Return only the lines from the one containing "a UDP-3-O-[(3R)-3-hydroxyacyl]-alpha-D-glucosamine +" to the end of the entries below, exactly as written, both ends included.

== Segment start ==

LPS lipid A biosynthesis in Myxococcus stipitatus DSM 14675

Class: Bacterial outer membrane biogenesis. Proteins placed by automatic annotation (unreviewed entries).

Member: UDP-N-acetylglucosamine diphosphorylase (EC 2.7.7.23); glucosamine-1-phosphate N-acetyltransferase (EC 2.3.1.157). Genes: glmU (MYSTI_01403, L7U1S9)
  N-acetyl-alpha-D-glucosamine 1-phosphate + UTP + H(+) = UDP-N-acetyl-alpha-D-glucosamine + diphosphate [RHEA:13509]
  alpha-D-glucosamine 1-phosphate + acetyl-CoA = N-acetyl-alpha-D-glucosamine 1-phosphate + CoA + H(+) [RHEA:13725]
Member: UDP-3-O-(3-hydroxymyristoyl)glucosamine N-acyltransferase (EC 2.3.1.191). Genes: lpxD (MYSTI_05183, L7UF41)
  a UDP-3-O-[(3R)-3-hydroxyacyl]-alpha-D-glucosamine + a (3R)-hydroxyacyl-[ACP] = a UDP-2-N,3-O-bis[(3R)-3-hydroxyacyl]-alpha-D-glucosamine + holo-[ACP] + H(+) [RHEA:53836]
Member: lipid-A-disaccharide synthase (EC 2.4.1.182). Genes: lpxB (MYSTI_05175, L7UFX9)
  a lipid X + a UDP-2-N,3-O-bis[(3R)-3-hydroxyacyl]-alpha-D-glucosamine = a lipid A disaccharide + UDP + H(+) [RHEA:67828]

== Segment end ==

_EXERCISE RESPONSE_:
  a UDP-3-O-[(3R)-3-hydroxyacyl]-alpha-D-glucosamine + a (3R)-hydroxyacyl-[ACP] = a UDP-2-N,3-O-bis[(3R)-3-hydroxyacyl]-alpha-D-glucosamine + holo-[ACP] + H(+) [RHEA:53836]
Member: lipid-A-disaccharide synthase (EC 2.4.1.182). Genes: lpxB (MYSTI_05175, L7UFX9)
  a lipid X + a UDP-2-N,3-O-bis[(3R)-3-hydroxyacyl]-alpha-D-glucosamine = a lipid A disaccharide + UDP + H(+) [RHEA:67828]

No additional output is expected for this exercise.